Tag Archives: war games

April Fools is for Fools and Bennifer Fans.

April Fools Day has become a bore. All the original Star Trek actors will be starring in the next Star Wars movie (Ha! As if Shatner would ever appear in a film with Chewbacca and break his own clause that prohibits co-stars with more body hair than him). Youtube is going dark because they are sick of cashing all those enormous cat-fell-down-the-stairs-again checks. Google introduces yet another impossible technical advance that we all secretly want and are now pissed that we can’t have. It’s like an episode of Two and A Half Men–the jokes are plentiful, amateurish, and older than the cocaine scars on Charlie Sheen’s septum.

The hairiest man in the room...always.

Legally the hairiest man in the room.

The good April Fools Jokes  are the ones we don’t figure out right away–like the photoshopped Migrant Mother, The Taco Liberty Bell, and Bush’s second term. But the very best April Fools pranks are the ones we never figure out. Which ones? I can’t say, we haven’t figured it them out yet. However I’ve had my suspicions about the movie Gigli for some time. First of all, it was released on March 31st in 2003. That really should’ve set off some alarm bells. Especially when it turned out to be so hellaciously bad.

Ben and Jen taking an on-camera break to contemplate what went wrong. Trivia: this scene actually made the final cut.

Ben and Jen taking an on-camera break to contemplate what went wrong. Trivia: this scene actually made the final cut.

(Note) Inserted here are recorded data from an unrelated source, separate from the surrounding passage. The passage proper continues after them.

Cardiolipin Biosynthesis CL(13:0/22:0/22:0/24:0) (SMP0270344, PW272138)

Organism: Mus musculus
Category: Metabolite Pathway / Metabolic
Propagated by homology from PW197647

Summary:
Cardiolipin (CL) is an important component of the inner mitochondrial membrane where it constitutes about 20% of the total lipid composition. It is essential for the optimal function of numerous enzymes that are involved in mitochondrial energy metabolism (Wikipedia). Cardiolipin biosynthesis occurs mainly in the mitochondria, but there also exists an alternative synthesis route for CDP-diacylglycerol that takes place in the endoplasmic reticulum. This second route may supplement this pathway. All membrane-localized enzymes are coloured dark green in the image. First, dihydroxyacetone phosphate (or glycerone phosphate) from glycolysis is used by the cytosolic enzyme glycerol-3-phosphate dehydrogenase [NAD(+)] to synthesize sn-glycerol 3-phosphate. Second, the mitochondrial outer membrane enzyme glycerol-3-phosphate acyltransferase esterifies an acyl-group to the sn-1 position of sn-glycerol 3-phosphate to form 1-acyl-sn-glycerol 3-phosphate (lysophosphatidic acid or LPA). Third, the enzyme 1-acyl-sn-glycerol-3-phosphate acyltransferase converts LPA into phosphatidic acid (PA or 1,2-diacyl-sn-glycerol 3-phosphate) by esterifying an acyl-group to the sn-2 position of the glycerol backbone. PA is then transferred to the inner mitochondrial membrane to continue cardiolipin synthesis. Fourth, magnesium-dependent phosphatidate cytidylyltransferase catalyzes the conversion of PA into CDP-diacylglycerol. Fifth, CDP-diacylglycerol--glycerol-3-phosphate 3-phosphatidyltransferase synthesizes phosphatidylglycerophosphate (PGP). Sixth, phosphatidylglycerophosphatase and protein-tyrosine phosphatase dephosphorylates PGP to form phosphatidylglycerol (PG). Last, cardiolipin synthase catalyzes the synthesis of cardiolipin by transferring a phosphatidyl group from a second CDP-diacylglycerol to PG. It requires a divalent metal cation cofactor.

Reactions among these elements:
1. Dihydroxyacetone phosphate + NADH => Glycerol 3-phosphate + NAD; enzyme: Glycerol-3-phosphate dehydrogenase [NAD(+)], cytoplasmic (Gpd1)

Proteins:
Glycerol-3-phosphate dehydrogenase [NAD(+)], cytoplasmic (Gpd1, P13707); Glycerol-3-phosphate dehydrogenase [NAD(+)], cytoplasmic (Gpd1, Q5DTS5); 1-Acyl-sn-glycerol-3-phosphate acyltransferase epsilon (Agpat5, Q9D1E8); 1-acyl-sn-glycerol-3-phosphate acyltransferase epsilon (Agpat5, Q8CGN6); Phosphatidate cytidylyltransferase 2 (Cds2, Q99L43); Phosphatidate cytidylyltransferase 2 (Cds2, Q6NSU1); CDP-diacylglycerol--glycerol-3-phosphate 3-phosphatidyltransferase, mitochondrial (Pgs1, Q8BHF7); CDP-diacylglycerol--glycerol-3-phosphate 3-phosphatidyltransferase, mitochondrial (Pgs1, Q8R4R7); Phosphatidylglycerophosphatase and protein-tyrosine phosphatase 1 (Ptpmt1, Q66GT5); Phosphatidylglycerophosphatase and protein-tyrosine phosphatase 1 (Ptpmt1, Q9D622); Glycerol-3-phosphate acyltransferase; Cardiolipin synthase

Genes in the diagram:
Gpam, Crls1

Metabolites:
CDP-DG(22:0/24:0); Coenzyme A; Cytidine monophosphate; Cytidine triphosphate; Dihydroxyacetone phosphate; Docosanoyl-CoA; Glycerol 3-phosphate; Hydrogen Ion; NAD; NADH; PG(16:0/16:0); Phosphate; Pyrophosphate; Tridecanoyl-CoA; Water

References:
PMID 3027100, PMID 3755721, PMID 3015943, PMID 1721057, PMID 16682971, PMID 16141072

I know what you’re thinking. “I’ve never seen Gigli…it’s probably not as bad as everyone says it was.” Wrong. It was so bad, that the love scene that featured the biggest, most famous and sexiest couple in America consisted almost entirely of Ben Affleck talking about his penis and Jennifer Lopez demanding oral sex with the classic line: “It’s Turkey time. Gobble. Gobble.” It was so bad that even people who liked to say the word “Bennifer” and who bought that whole “Jenny from the block” BS didn’t like it. I mean, come on, J-Lo…you can’t have a rider demanding an all white dressing room filled with white lilies and honey peanut Balance Bars and call yourself Jenny from the block.

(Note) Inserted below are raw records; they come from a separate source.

r_4026: triglyceride (1-18:0, 2-16:1, 3-18:0) [endoplasmic reticulum membrane] SLIME rxn | triglyceride (1-18:0, 2-16:1, 3-18:0) [erm] => 0.861427 triglyceride backbone [erm] + 0.254413 C16:1 chain [cytosol] + 0.568965 C18:0 chain [cytosol] | several | - | - | -
r_4027: triglyceride (1-18:0, 2-18:1, 3-18:0) [endoplasmic reticulum membrane] SLIME rxn | triglyceride (1-18:0, 2-18:1, 3-18:0) [erm] => 0.889481 triglyceride backbone [erm] + 0.568965 C18:0 chain [cytosol] + 0.282467 C18:1 chain [cytosol] | several | - | - | -
r_4028: triglyceride (1-18:1, 2-16:1, 3-18:0) [endoplasmic reticulum membrane] SLIME rxn | triglyceride (1-18:1, 2-16:1, 3-18:0) [erm] => 0.859411 triglyceride backbone [erm] + 0.254413 C16:1 chain [cytosol] + 0.284483 C18:0 chain [cytosol] + 0.282467 C18:1 chain [cytosol] | several | - | - | -
r_4029: triglyceride (1-18:1, 2-18:1, 3-18:0) [endoplasmic reticulum membrane] SLIME rxn | triglyceride (1-18:1, 2-18:1, 3-18:0) [erm] => 0.887465 triglyceride backbone [erm] + 0.284483 C18:0 chain [cytosol] + 0.564934 C18:1 chain [cytosol] | several | - | - | -
r_4030: triglyceride (1-16:0, 2-16:1, 3-18:1) [endoplasmic reticulum membrane] SLIME rxn | triglyceride (1-16:0, 2-16:1, 3-18:1) [erm] => 0.831358 triglyceride backbone [erm] + 0.256429 C16:0 chain [cytosol] + 0.254413 C16:1 chain [cytosol] + 0.282467 C18:1 chain [cytosol] | several | - | - | -
r_4031: triglyceride (1-16:0, 2-18:1, 3-18:1) [endoplasmic reticulum membrane] SLIME rxn | triglyceride (1-16:0, 2-18:1, 3-18:1) [erm] => 0.859411 triglyceride backbone [erm] + 0.256429 C16:0 chain [cytosol] + 0.564934 C18:1 chain [cytosol] | several | - | - | -
r_4032: triglyceride (1-16:1, 2-16:1, 3-18:1) [endoplasmic reticulum membrane] SLIME rxn | triglyceride (1-16:1, 2-16:1, 3-18:1) [erm] => 0.829342 triglyceride backbone [erm] + 0.508826 C16:1 chain [cytosol] + 0.282467 C18:1 chain [cytosol] | several | - | - | -
r_4033: triglyceride (1-16:1, 2-18:1, 3-18:1) [endoplasmic reticulum membrane] SLIME rxn | triglyceride (1-16:1, 2-18:1, 3-18:1) [erm] => 0.857395 triglyceride backbone [erm] + 0.254413 C16:1 chain [cytosol] + 0.564934 C18:1 chain [cytosol] | several | - | - | -
r_4034: triglyceride (1-18:0, 2-16:1, 3-18:1) [endoplasmic reticulum membrane] SLIME rxn | triglyceride (1-18:0, 2-16:1, 3-18:1) [erm] => 0.859411 triglyceride backbone [erm] + 0.254413 C16:1 chain [cytosol] + 0.284483 C18:0 chain [cytosol] + 0.282467 C18:1 chain [cytosol] | several | - | - | -
r_4035: triglyceride (1-18:0, 2-18:1, 3-18:1) [endoplasmic reticulum membrane] SLIME rxn | triglyceride (1-18:0, 2-18:1, 3-18:1) [erm] => 0.887465 triglyceride backbone [erm] + 0.284483 C18:0 chain [cytosol] + 0.564934 C18:1 chain [cytosol] | several | - | - | -
r_4036: triglyceride (1-18:1, 2-16:1, 3-18:1) [endoplasmic reticulum membrane] SLIME rxn | triglyceride (1-18:1, 2-16:1, 3-18:1) [erm] => 0.857395 triglyceride backbone [erm] + 0.254413 C16:1 chain [cytosol] + 0.564934 C18:1 chain [cytosol] | several | - | - | -
r_4037: triglyceride (1-18:1, 2-18:1, 3-18:1) [endoplasmic reticulum membrane] SLIME rxn | triglyceride (1-18:1, 2-18:1, 3-18:1) [erm] => 0.885449 triglyceride backbone [erm] + 0.8474 C18:1 chain [cytosol] | several | - | - | -
r_4040: heme a transport | heme a [mitochondrion] <=> heme a [cytosol] | several | - | - | -
r_4048: carbohydrate pseudoreaction | 0.138276 trehalose [cytosol] + 0.250092 (1->6)-beta-D-glucan [ce] + 0.361415 glycogen [cytosol] + 0.71094 mannan [cytosol] + 0.748515 (1->3)-beta-D-glucan [ce] => carbohydrate [cytosol] | several | - | - | -
r_4066: ceramide-1 (C24) [Golgi] SLIME rxn | ceramide-1 (C24) [Golgi apparatus] => 0.652142 ceramide backbone [Golgi apparatus] + 0.284483 C18:0 chain [cytosol] + 0.368644 C24:0 chain [cytosol] | several | - | - | -
r_4067: ceramide-1 (C26) [Golgi] SLIME rxn | ceramide-1 (C26) [Golgi apparatus] => 0.680196 ceramide backbone [Golgi apparatus] + 0.284483 C18:0 chain [cytosol] + 0.396698 C26:0 chain [cytosol] | several | - | - | -
r_4068: ceramide-2 (C24) [Golgi] SLIME rxn | ceramide-2 (C24) [Golgi apparatus] => 0.668141 ceramide backbone [Golgi apparatus] + 0.284483 C18:0 chain [cytosol] + 0.368644 C24:0 chain [cytosol] | several | - | - | -
r_4069: ceramide-2 (C26) [Golgi] SLIME rxn | ceramide-2 (C26) [Golgi apparatus] => 0.696195 ceramide backbone [Golgi apparatus] + 0.284483 C18:0 chain [cytosol] + 0.396698 C26:0 chain [cytosol] | several | - | - | -
r_4074: ceramide-4 (C24) [Golgi] SLIME rxn | ceramide-4 (C24) [Golgi apparatus] => 0.70014 ceramide backbone [Golgi apparatus] + 0.284483 C18:0 chain [cytosol] + 0.368644 C24:0 chain [cytosol] | several | - | - | -
r_4075: ceramide-4 (C26) [Golgi] SLIME rxn | ceramide-4 (C26) [Golgi apparatus] => 0.728194 ceramide backbone [Golgi apparatus] + 0.284483 C18:0 chain [cytosol] + 0.396698 C26:0 chain [cytosol] | several | - | - | -
r_4076: phytosphingosine [endoplasmic reticulum] SLIME rxn | phytosphingosine [er] => 0.317513 long-chain base backbone [er] + 0.284483 C18:0 chain [cytosol] | several | - | - | -
r_4055: long-chain base transport | long-chain base backbone [er] => long-chain base backbone [cytosol] | several | - | - | -
r_4077: phytosphingosine 1-phosphate [endoplasmic reticulum] SLIME rxn | phytosphingosine 1-phosphate [er] => 0.397493 long-chain base phosphate backbone [er] + 0.284483 C18:0 chain [cytosol] | several | - | - | -
r_4056: long-chain base phosphate transport | long-chain base phosphate backbone [er] => long-chain base phosphate backbone [cytosol] | several | - | - | -
r_4078: sphinganine [endoplasmic reticulum] SLIME rxn | sphinganine [er] => 0.302521 long-chain base backbone [er] + 0.284483 C18:0 chain [cytosol] | several | - | - | -
r_4079: sphinganine 1-phosphate [endoplasmic reticulum] SLIME rxn | sphinganine 1-phosphate [er] => 0.380485 long-chain base phosphate backbone [er] + 0.284483 C18:0 chain [cytosol] | several | - | - | -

Speaking of white lilies, anyone who is unlucky enough to have actually watched even a small portion of Gigli, has had it inexplicably beaten into their heads that Gigli is Italian for lily. And anyone with a working knowledge of the Encyclopedia Britannica can discover that part of Ancient Greece’s April Fools day was celebrated by secretly fixing a lily to your friend’s back and laughing your toga-clad ass off when she finally discovered it. The last person walking around town with a lily on her back was a special kind of stupid and was henceforth known as Lilium Stultus.

The stealth placing of the stultus lily.

The stealth placing of the stultus lily.

I know what you’re thinking. “Um…that sounds kind of dumb…even for you.” Fair enough, you bitch, but what about this: Gigli was directed by fallen Hollywood wunderkind, Martin Brest. Martin has since said of Gigli, and I quote, “I had nothing to do with that piece of sewage.” We assumed that he was alluding to the rumor that his original cut of the film followed a much darker plot where the adorable developmentally disabled kid gets killed at the end by Christopher Walken…instead of ending up on a Baywatch set (which is like a death in itself, isn’t it?) But does that really make sense? Wouldn’t killing the smartest character in the flick actually make it worse? (Spoiler alert: it would.)

These adorably precocious teens hate that guy.

These adorably precocious teens hate that guy.

Here’s what I think happened. The studio had some intern slap the flick together. They planned to release Gigli as an obvious April Fools joke, not only on the American public who had foolishly fallen for the Jen and Ben or Ben and Jen thing, but also on a director who had fallen out of favour after getting kicked off War Games. A movie called Lily, released the day before April Fools, starring Bennifer, directed by Marty Boobs…and we fell for it. Well played, Hollywood. Well played. … It beats the crap out of Bacon Scope anyway.